Contractors have fenced off almost half the entire route of a long-awaited €160m bypass of one of Cork’s worst bottlenecks.
Ground investigation works and archaeological digs have also started along sections of the proposed N22 Macroom to Ballyvourney bypass project.
The works are being carried out as part of a €13m programme of advance works in anticipation of future funding being sanctioned for the construction of the bypass.
The boundary fencing, which is being erected by Wills Brothers Limited from Mayo, is almost 50% complete and is on course to be finished before the end of the year.
Ground investigation works are under way , with soft ground conditions alternating with extremely hard rock outcrops throughout the bypass corridor.
This work is being carried out by Priority Geotechnical Limited from Midleton, Co Cork, and includes the drilling of boreholes in Coolcower Reservoir at the eastern end of the proposed road scheme, where a section of the bypass will be built over a small, reclaimed section of the lake, which supplies most of Cork’s drinking water. These works are on course to be finished before the end of this year.
Archaeologists have begun digging several trial trenches to identify any items of archaeological interest along the route — working from the western end of the scheme.
This work will continue after completion of the fencing contract and is due to be completed by the first quarter of next year.
Engineers hope to start work soon on a diversion of high-power 110KV overhead power lines at the western end of the scheme.
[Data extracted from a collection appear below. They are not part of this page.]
Pyrimidine catabolism in an organism or community that the file does not name
Subsystem of SRR9222348.asm1 (Gibbons-Lab/2021_microbiome_course_data), a genome-scale metabolic model of an organism or community that the file does not name. It holds 4 reactions and 2 genes.
The model file names no subsystems; reactions are grouped by the subsystem or pathway that their identifiers have in BiGG, VMH, KEGG or MetaCyc.

reaction | equation | compartment | EC | gene rule | PMID
DHPM1: Dihydropyrimidinase (5,6-dihydrouracil) | 5,6-dihydrouracil + H2O -> N-Carbamoyl-beta-alanine + H+ | cytosol | 3.5.2.2 | k141_1069_126 | -
DHPM2: Dihydropyrimidinase (dihydrothymine) | 5,6-Dihydrothymine + H2O -> 3-Ureidoisobutyrate + H+ | cytosol | 3.5.2.2 | k141_1069_126 | -
DURAD: Dihydrouracil dehydrogenase (NADP) | 5,6-dihydrouracil + NADP+ <-> H+ + NADPH + Uracil | cytosol | 1.3.1.2 | k141_333_119 | -
DURAD2: Dihydrothymin dehydrogenase (NADP) | 5,6-Dihydrothymine + NADP+ <-> H+ + NADPH + Thymine | cytosol | 1.3.1.2 | k141_333_119 | -

Genes: k141_1069_126, k141_333_119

Once the bypass funding is sanctioned, everything will be in place for the construction tender to be advertised, a process which could take up to nine months.
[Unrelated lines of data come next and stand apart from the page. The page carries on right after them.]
One subsystem of Path2Models BMID000000140746, a genome-scale metabolic model of Citrobacter rodentium (strain ICC168): 29 reactions and 34 genes.
The model assigns no subsystems; reactions are grouped by the KEGG pathway of their KEGG reaction. Arrows are two-way because the pipeline did not curate directions.

1. 4-(2-carboxyphenyl)-4-oxobutanoyl-CoA dehydratase (cyclizing), EC 4.1.3.36
   H2O + 1,4-dihydroxy-2-naphthoyl-CoA(4-) <-> H(+) + 4-(2'-carboxyphenyl)-4-oxobutyryl-CoA  (intracellular)
   Genes: ROD_26691 or MetaCyc_GJIG_2699_MONOMER
   KEGG R07263

2. O-Succinylbenzoate:CoA ligase (AMP-forming), EC 6.2.1.26
   diphosphate(3-) + AMP + 4-(2'-carboxyphenyl)-4-oxobutyryl-CoA <-> CoA + 2-succinatobenzoate + ATP  (intracellular)
   Genes: ROD_26671 or MetaCyc_GJIG_2697_MONOMER
   KEGG R04030

3. (1R,6R)-6-hydroxy-2-succinylcyclohexa-2,4-diene-1-carboxylate hydrolyase (2-succinylbenzoate-forming), EC 4.2.1.113
   2-succinatobenzoate + H2O <-> (1R,6R)-2-(3-carboxylatopropanoyl)-6-hydroxycyclohexa-2,4-diene-1-carboxylate  (intracellular)
   Genes: ROD_26681 or MetaCyc_GJIG_2698_MONOMER
   KEGG R04031

4. 2-succinyl-6-hydroxy-2,4-cyclohexadiene-1-carboxylate synthase, EC 4.2.99.20
   (1R,6R)-2-(3-carboxylatopropanoyl)-6-hydroxycyclohexa-2,4-diene-1-carboxylate + pyruvate <-> 2-succinyl-5-enolpyruvyl-6-hydroxy-3-cyclohexene-1-carboxylate  (intracellular)
   Genes: ROD_26701 or MetaCyc_GJIG_2700_MONOMER
   KEGG R08166

5. 2-succinyl-5-enolpyruvyl-6-hydroxy-3-cyclohexene-1-carboxylate synthase, EC 2.2.1.9
   H(+) + 2-oxoglutarate + isochorismate(2-) <-> CO(2) + 2-succinyl-5-enolpyruvyl-6-hydroxy-3-cyclohexene-1-carboxylate  (intracellular)
   Genes: ROD_26711 or MetaCyc_GJIG_2701_MONOMER
   KEGG R08165

6. 4-hydroxy-3-polyprenylbenzoate carboxy-lyase, EC 4.1.1.-
   H(+) + 4-Hydroxy-3-polyprenylbenzoate <-> CO(2) + 2-Polyprenylphenol  (intracellular)
   Genes: ROD_27191 or ROD_30701 or ROD_39131
   KEGG R04985

7. 2-polyprenylphenol,NADPH:oxygen oxidoreductase (6-hydroxylating)
   H2O + NADP(+) + 2-Polyprenyl-6-hydroxyphenol <-> H(+) + dioxygen + 2-Polyprenylphenol + NADPH  (intracellular)
   Genes: ROD_39191
   KEGG R08768

8. R04987, EC 1.14.13.-
   3-(all-trans-octaprenyl)benzene-1,2-diol + H2O + NADP(+) <-> H(+) + 2-octaprenylphenol + dioxygen + NADPH  (intracellular)
   Genes: ROD_39191 or MetaCyc_GJIG_3959_MONOMER
   KEGG R04987

9. 3-octaprenyl-4-hydroxybenzoate carboxy-lyase, EC 4.1.1.-
   H(+) + 4-hydroxy-3-octaprenylbenzoate <-> CO(2) + 2-octaprenylphenol  (intracellular)
   Genes: ROD_27191 or ROD_30701 or ROD_39131 or MetaCyc_GJIG_2749_MONOMER or MetaCyc_GJIG_3953_MONOMER
   KEGG R04986

10. all-trans-polyprenyl diphosphate:1,4-dihydroxy-2-naphthoate polyprenyltransferase, EC 2.5.1.74
   1,4-dihydroxy-2-naphthoate + all-trans-Octaprenyl diphosphate <-> diphosphate(3-) + CO(2) + 2-Demethylmenaquinone  (intracellular)
   Genes: ROD_38161
   KEGG R05617

11. S-adenosyl-L-methione:demethylmenaquinone methyltransferase, EC 2.1.1.163
   H(+) + S-adenosyl-L-homocysteine + Menaquinone <-> S-adenosyl-L-methionine + 2-Demethylmenaquinone  (intracellular)
   Genes: ROD_39211
   KEGG R04993

12. S-adenosyl-L-methionine:3-polyprenylcatechol 1-O-methyltransferase, EC 2.1.1.222
   H(+) + S-adenosyl-L-homocysteine + 2-Polyprenyl-6-methoxyphenol <-> S-adenosyl-L-methionine + 2-Polyprenyl-6-hydroxyphenol  (intracellular)
   Genes: ROD_23541
   KEGG R08769

13. S-adenosyl-L-methionine:3-(all-trans-octaprenyl)benzene-1,2-diol 2-O-methyltransferase, EC 2.1.1.222, 2.1.1.64
   H(+) + 2-methoxy-6-(all-trans-octaprenyl)phenol + S-adenosyl-L-homocysteine <-> S-adenosyl-L-methionine + 3-(all-trans-octaprenyl)benzene-1,2-diol  (intracellular)
   Genes: ROD_23541 or MetaCyc_GJIG_2380_MONOMER
   KEGG R04988

14. R08781, EC 2.1.1.114, 2.1.1.64
   S-adenosyl-L-homocysteine + Ubiquinone <-> S-adenosyl-L-methionine + 2-Polyprenyl-3-methyl-5-hydroxy-6-methoxy-1,4-benzoquinone  (intracellular)
   Genes: ROD_23541
   KEGG R08781

15. R08775, EC 1.14.13.-
   H2O + NADP(+) + 2-Polyprenyl-3-methyl-5-hydroxy-6-methoxy-1,4-benzoquinone <-> H(+) + dioxygen + NADPH + 2-Polyprenyl-3-methyl-6-methoxy-1,4-benzoquinone  (intracellular)
   Genes: ROD_06751
   KEGG R08775

16. R08774, EC 2.1.1.201
   S-adenosyl-L-homocysteine + 2-Polyprenyl-3-methyl-6-methoxy-1,4-benzoquinone <-> S-adenosyl-L-methionine + 2-Polyprenyl-6-methoxy-1,4-benzoquinone  (intracellular)
   Genes: ROD_39211
   KEGG R08774

17. R08773, EC 1.14.13.-
   H2O + 2-Polyprenyl-6-methoxy-1,4-benzoquinone <-> dioxygen + 2-Polyprenyl-6-methoxyphenol  (intracellular)
   Genes: ROD_49261
   KEGG R08773

18. R04989, EC 1.14.13.-
   2-methoxy-6-(all-trans-octaprenyl)phenol + dioxygen + NADPH <-> 6-methoxy-2-octaprenyl-1,4-benzoquinone + H2O + NADP(+)  (intracellular)
   Genes: ROD_49261
   KEGG R04989

19. methyltransferase, EC 2.1.1.163, 2.1.1.201
   H(+) + S-adenosyl-L-homocysteine + 2-Octaprenyl-3-methyl-6-methoxy-1,4-benzoquinone <-> S-adenosyl-L-methionine + 6-methoxy-2-octaprenyl-1,4-benzoquinone  (intracellular)
   Genes: ROD_39211
   KEGG R04990

20. R05614, EC 2.1.1.64
   H(+) + S-adenosyl-L-homocysteine + Ubiquinone-8 <-> S-adenosyl-L-methionine + 5-hydroxy-6-methoxy-3-methyl-2-octaprenyl-1,4-benzoquinone  (intracellular)
   Genes: ROD_23541
   KEGG R05614

21. 2-Octaprenyl-3-methyl-6-methoxy-1,4-benzoquinone ,NADPH2:oxygen oxidoreductase, EC 1.14.13.-
   H2O + NADP(+) + 5-hydroxy-6-methoxy-3-methyl-2-octaprenyl-1,4-benzoquinone <-> H(+) + dioxygen + NADPH + 2-Octaprenyl-3-methyl-6-methoxy-1,4-benzoquinone  (intracellular)
   Genes: ROD_06751
   KEGG R06146

22. R06859, EC 2.1.1.163
   H(+) + Phylloquinone + S-adenosyl-L-homocysteine <-> S-adenosyl-L-methionine + demethylphylloquinone  (intracellular)
   Genes: ROD_39211
   KEGG R06859

23. R06858, EC 2.5.1.-
   1,4-dihydroxy-2-naphthoate + Phytyl diphosphate <-> diphosphate(3-) + CO(2) + demethylphylloquinone  (intracellular)
   Genes: ROD_38161
   KEGG R06858

24. Polyisopentenylpyrolinate:4-hydroxybenzoate nonaprenyltransferase, EC 2.5.1.-, 2.5.1.39
   H(+) + diphosphate(3-) + 4-Hydroxy-3-polyprenylbenzoate <-> 4-hydroxybenzoate + all-trans-Polyprenyl diphosphate  (intracellular)
   Genes: ROD_37061
   KEGG R05000

25. chorismate pyruvate-lyase (4-hydroxybenzoate-forming), EC 4.1.3.40
   4-hydroxybenzoate + pyruvate <-> chorismate(2-)  (intracellular)
   Genes: ROD_37071 or MetaCyc_GJIG_3726_MONOMER
   KEGG R01302

26. chorismate hydroxymutase, EC 5.4.4.2, 5.4.99.6
   chorismate(2-) <-> isochorismate(2-)  (intracellular)
   Genes: ROD_06021 or ROD_26721 or MetaCyc_GJIG_614_MONOMER or MetaCyc_GJIG_2702_MONOMER
   KEGG R01717

27. all-trans-octaprenyl-diphosphate:4-hydroxybenzoate 3-octaprenyltransferase, EC 2.5.1.-, 2.5.1.39
   4-hydroxybenzoate + all-trans-Octaprenyl diphosphate <-> diphosphate(3-) + 4-hydroxy-3-octaprenylbenzoate  (intracellular)
   Genes: ROD_37061 or MetaCyc_GJIG_3725_MONOMER
   KEGG R05615

28. L-tyrosine:2-oxoglutarate aminotransferase, EC 2.6.1.1, 2.6.1.5, 2.6.1.57, 2.6.1.9
   2-oxoglutarate + L-tyrosine zwitterion <-> 3-(4-hydroxyphenyl)pyruvate + L-glutamate  (intracellular)
   Genes: ROD_09971 or ROD_21591 or ROD_36371
   KEGG R00734

29. 1,4-dihydroxy-2-naphthoyl-CoA hydrolase, EC 3.1.2.28
   H2O + 1,4-dihydroxy-2-naphthoyl-CoA(4-) <-> H(+) + CoA + 1,4-dihydroxy-2-naphthoate  (intracellular)
   KEGG R07262

Genes: ROD_26701, MetaCyc_GJIG_2700_MONOMER, ROD_26691, MetaCyc_GJIG_2699_MONOMER, ROD_26671, MetaCyc_GJIG_2697_MONOMER, ROD_26681, MetaCyc_GJIG_2698_MONOMER, ROD_26711, MetaCyc_GJIG_2701_MONOMER, ROD_23541, MetaCyc_GJIG_2380_MONOMER, ROD_39191, MetaCyc_GJIG_3959_MONOMER, ROD_27191, ROD_30701, ROD_39131, MetaCyc_GJIG_2749_MONOMER, MetaCyc_GJIG_3953_MONOMER, ROD_37071, MetaCyc_GJIG_3726_MONOMER, ROD_06021, ROD_26721, MetaCyc_GJIG_614_MONOMER, MetaCyc_GJIG_2702_MONOMER, ROD_37061, MetaCyc_GJIG_3725_MONOMER, ROD_39211, ROD_38161, ROD_49261, ROD_06751, ROD_09971, ROD_21591, ROD_36371

Subsystem: Ubiquinone and other terpenoid-quinone biosynthesis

A spokesperson for the project said they hope that by completing the advance works over the coming months, the way will be cleared for the successful contractor to begin work immediately on a cleared and fully prepared route corridor.
The proposed N22 Ballyvourney to Macroom bypass will run from Coolcower roundabout on the Cork side of Macroom and take traffic north of the town, continuing westwards to close to the county bounds west of Ballyvourney. It will include about 22km of dual carriageway and over 20 bridges.
While funding was allocated as part of a €6bn investment in the road network under the government’s €42bn capital investment plan 2016-21, the project was one of several major road schemes which were placed on the backburner while Transport Infrastructure Ireland prioritised other major projects, such as the Dunkettle interchange in Cork and the N28 Cork to Ringaskiddy road upgrade.
It is hoped that the funding for the N22 upgrade will be ringfenced following the Government’s review of capital spending, which is due to be announced before the budget.